12. ### GopherT AAC Fanatic!

Nov 23, 2012
6,300
4,020
I think you are confusing a potentiometer and a potentiometer wired as a rheostat (variable resistor).

A true potentiometer is a fixed (lets say, 10K pot connecting 0 to 12V. Then you have a wiper that slides from the zero point to the 12v point. Any place the wiper is located, you get the output as a/10k. The total sum of resistance above plus below the wiper is always a constant so no curve.

A variable resistor (rheostat) can be made by connecting the wiper of a potentiometer to one leg and essentially by-passing part of the resistance of the potentiometer. Coupling this with a fixed resistor makes a potentiometer of sorts - not a good one.

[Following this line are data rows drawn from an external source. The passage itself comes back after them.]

RNA biosynthesis > DNA-dependent RNA polymerase (Pol) complexes
Anthoceros agrestis, MapMan bin assignment (PLAZA 5.0)

Identifier: 15.1
Parent terms: is a RNA biosynthesis
Child terms with annotated genes: RNA biosynthesis > DNA-dependent RNA polymerase (Pol) complexes > Pol I catalytic components (2); RNA biosynthesis > DNA-dependent RNA polymerase (Pol) complexes > Pol II catalytic components (2); RNA biosynthesis > DNA-dependent RNA polymerase (Pol) complexes > Pol III catalytic components (2); RNA biosynthesis > DNA-dependent RNA polymerase (Pol) complexes > Pol I-V shared regulatory components (20)

RNA biosynthesis > DNA-dependent RNA polymerase (Pol) complexes > Pol I catalytic components (2):
AagrBONN_evm.TU.Sc2ySwM_117.4097 AagrBONN_evm.TU.Sc2ySwM_228.2856__2857

RNA biosynthesis > DNA-dependent RNA polymerase (Pol) complexes > Pol II catalytic components (2):
- AagrBONN_evm.TU.Sc2ySwM_362.366
- AagrBONN_evm.TU.Sc2ySwM_362.381

RNA biosynthesis > DNA-dependent RNA polymerase (Pol) complexes > Pol III catalytic components (2):
- AagrBONN_evm.TU.Sc2ySwM_344.1343
- AagrBONN_evm.TU.Sc2ySwM_362.2196

RNA biosynthesis > DNA-dependent RNA polymerase (Pol) complexes > Pol I-V shared regulatory components (20):
- AagrBONN_evm.TU.Sc2ySwM_117.2300
- AagrBONN_evm.TU.Sc2ySwM_362.1866
- AagrBONN_evm.TU.Sc2ySwM_344.3419
- AagrBONN_evm.TU.Sc2ySwM_344.4913
- AagrBONN_evm.TU.Sc2ySwM_344.663
- AagrBONN_evm.TU.Sc2ySwM_295.3
- AagrBONN_evm.TU.Sc2ySwM_344.2821
- AagrBONN_evm.TU.Sc2ySwM_26.4
- AagrBONN_evm.TU.Sc2ySwM_117.3970
- AagrBONN_evm.TU.Sc2ySwM_344.4292
- AagrBONN_evm.TU.Sc2ySwM_368.2434
- AagrBONN_evm.TU.Sc2ySwM_368.2216
- AagrBONN_evm.TU.Sc2ySwM_368.1582
- AagrBONN_evm.TU.Sc2ySwM_287.2
- AagrBONN_evm.TU.Sc2ySwM_344.4289
- AagrBONN_evm.TU.Sc2ySwM_117.3306
- AagrBONN_evm.TU.Sc2ySwM_344.2510
- AagrBONN_evm.TU.Sc2ySwM_228.1946
- AagrBONN_evm.TU.Sc2ySwM_368.1682
- AagrBONN_evm.TU.Sc2ySwM_368.1572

So, wire a potentiometer across your voltage supply and the wiper will give you the linear voltage reference you are looking for. This solution will be particularly precise if there is no load (current flow) on the wiper. Sending it to the input of an ADC for an arduino or other high input impedance chip will do the trick. What are you connecting to? The higher the current flow out of the wiper, the less accuracy you will see (and less linear your voltage vs. wiper position).

Last edited: Jan 19, 2016
13. ### crutschow Expert

Mar 14, 2008
13,472
3,361
Gopher T is correct.
You need to connect the pot in a potentiometer configuration, not a rheostat one.
That will give you the linear voltage with rotation that you want.

johnnyhandsome likes this.
14. ### WBahn Moderator

Mar 31, 2012
18,079
4,917
Using a potentiometer that is turn some fraction of its travel, say x (which varies from 0.0 to 1.0) your two resistors in your voltage divider are Rpot·x and Rpot·(1-x).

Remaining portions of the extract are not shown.